=== Begin Enclosure ===
MNXR117178: fatty-acid peroxygenase

Reaction: a 3- or 2-hydroxy fatty acid + H2O = H2O2 + a fatty acid
Not balanced or not checked.
EC numbers: 1.11.2.4 (fatty-acid peroxygenase)

The same reaction in each source database:
- MetaCyc RXN-11820: a fatty acid + hydrogen peroxide => a 3- or 2-hydroxy fatty acid + H2O
- 3,3'-diindolylmethane inhibits the reaction [bisphenol A results in increased expression of SNAI2 protein] (PMID 28844962)
- 3,3'-diindolylmethane inhibits the reaction [Estradiol results in increased expression of SNAI2 protein] (PMID 28844962)
- 3,3'-diindolylmethane inhibits the reaction [Triclosan results in increased expression of SNAI2 protein] (PMID 28844962)
- 3,3'-diindolylmethane results in increased expression of and results in increased phosphorylation of and results in increased activity of TP53 protein (PMID 22290291)
- Wortmannin inhibits the reaction [3,3'-diindolylmethane results in increased phosphorylation of TP53 protein] (PMID 22290291)
- 3,3'-diindolylmethane inhibits the reaction [Estradiol results in increased expression of TYMS mRNA] (PMID 11179685)
- 3,3'-diindolylmethane promotes the reaction [Estradiol results in increased expression of UBB mRNA] (PMID 11179685)
- 3,3'-diindolylmethane inhibits the reaction [Estradiol results in increased expression of XRCC6 mRNA] (PMID 11179685)

Effects on cell and tissue processes:
- 3,3'-diindolylmethane promotes the reaction [Paclitaxel results in increased apoptotic process], in Breast, Cell Line, Tumor (PMID 16580691)
- 3,3'-diindolylmethane results in increased apoptotic process, in Breast, Cell Line, Tumor (PMID 16580691)
- 3,3'-diindolylmethane promotes the reaction [Paclitaxel results in decreased cell cycle], in Breast, Cell Line, Tumor (PMID 16580691)
- 3,3'-diindolylmethane results in decreased cell cycle, in Mammary Glands, Human, Cell Line, Tumor (PMID 15611077)
- 3,3'-diindolylmethane analog results in decreased cell population proliferation, in Prostate, Cell Line, Tumor (PMID 25794856)
- 3,3'-diindolylmethane analog results in decreased cell population proliferation, in Pancreas, Cell Line, Tumor (PMID 25794856)
- 3,3'-diindolylmethane analog results in decreased cell population proliferation, in Colon, Cell Line, Tumor (PMID 25794856)
- 3,3'-diindolylmethane analog results in decreased cell population proliferation, in Human Umbilical Vein Endothelial Cells (PMID 25794856)
- 3,3'-diindolylmethane promotes the reaction [Paclitaxel results in decreased cell population proliferation], in Breast, Cell Line, Tumor (PMID 16580691)
- 3,3'-diindolylmethane results in decreased cell population proliferation, in Breast, Cell Line, Tumor (PMID 16580691, 28855101)
- [Genistein co-treated with daidzein co-treated with 3,3'-diindolylmethane co-treated with Quercetin co-treated with naringenin] results in increased cell population proliferation, in Breast, Cell Line, Tumor (PMID 28855101)
- 3,3'-diindolylmethane results in increased negative regulation of androgen receptor signaling pathway, in Cell Line, Tumor (PMID 30247711)
- 3,3'-diindolylmethane affects negative regulation of cell population proliferation, in Jurkat Cells (PMID 22514694)
- 3,3'-diindolylmethane affects negative regulation of cell population proliferation, in T-Lymphocytes, Cell Line, Tumor (PMID 22514694)
- 3,3'-diindolylmethane affects negative regulation of cell population proliferation, in T-Lymphocytes (PMID 22514694)
- 3,3'-diindolylmethane results in increased negative regulation of mitotic cell cycle, in T-Lymphocytes, Cell Line, Tumor (PMID 22514694)
- 3,3'-diindolylmethane affects positive regulation of apoptotic process, in Jurkat Cells (PMID 22514694)
- 3,3'-diindolylmethane affects positive regulation of apoptotic process, in T-Lymphocytes, Cell Line, Tumor (PMID 22514694)
- 3,3'-diindolylmethane affects positive regulation of apoptotic process, in T-Lymphocytes (PMID 22514694)
- 3,3'-diindolylmethane inhibits the reaction [bisphenol A results in increased positive regulation of cell migration], in MCF-7 Cells (PMID 28844962)
- 3,3'-diindolylmethane inhibits the reaction [Estradiol results in increased positive regulation of cell migration], in MCF-7 Cells (PMID 28844962)
- 3,3'-diindolylmethane inhibits the reaction [Triclosan results in increased positive regulation of cell migration], in MCF-7 Cells (PMID 28844962)
- 3,3'-diindolylmethane affects positive regulation of cell population proliferation, in MCF-7 Cells (PMID 28844962)
- 3,3'-diindolylmethane inhibits the reaction [bisphenol A results in increased positive regulation of cell population proliferation], in MCF-7 Cells (PMID 28844962)
- 3,3'-diindolylmethane inhibits the reaction [Estradiol results in increased positive regulation of cell population proliferation], in MCF-7 Cells (PMID 28844962)
- 3,3'-diindolylmethane inhibits the reaction [Triclosan results in increased positive regulation of cell population proliferation], in MCF-7 Cells (PMID 28844962)
- 3,3'-diindolylmethane inhibits the reaction [bisphenol A results in increased positive regulation of epithelial to mesenchymal transition], in MCF-7 Cells, Heterografts (PMID 28844962)
- 3,3'-diindolylmethane inhibits the reaction [Estradiol results in increased positive regulation of epithelial to mesenchymal transition], in MCF-7 Cells, Heterografts (PMID 28844962)
- 3,3'-diindolylmethane inhibits the reaction [Triclosan results in increased positive regulation of epithelial to mesenchymal transition], in MCF-7 Cells, Heterografts (PMID 28844962)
=== End Enclosure ===
_Directions_
In the entries above, find each line with the word "phosphorylation" and return it.

_Response area_
- 3,3'-diindolylmethane results in increased expression of and results in increased phosphorylation of and results in increased activity of TP53 protein (PMID 22290291)
- Wortmannin inhibits the reaction [3,3'-diindolylmethane results in increased phosphorylation of TP53 protein] (PMID 22290291)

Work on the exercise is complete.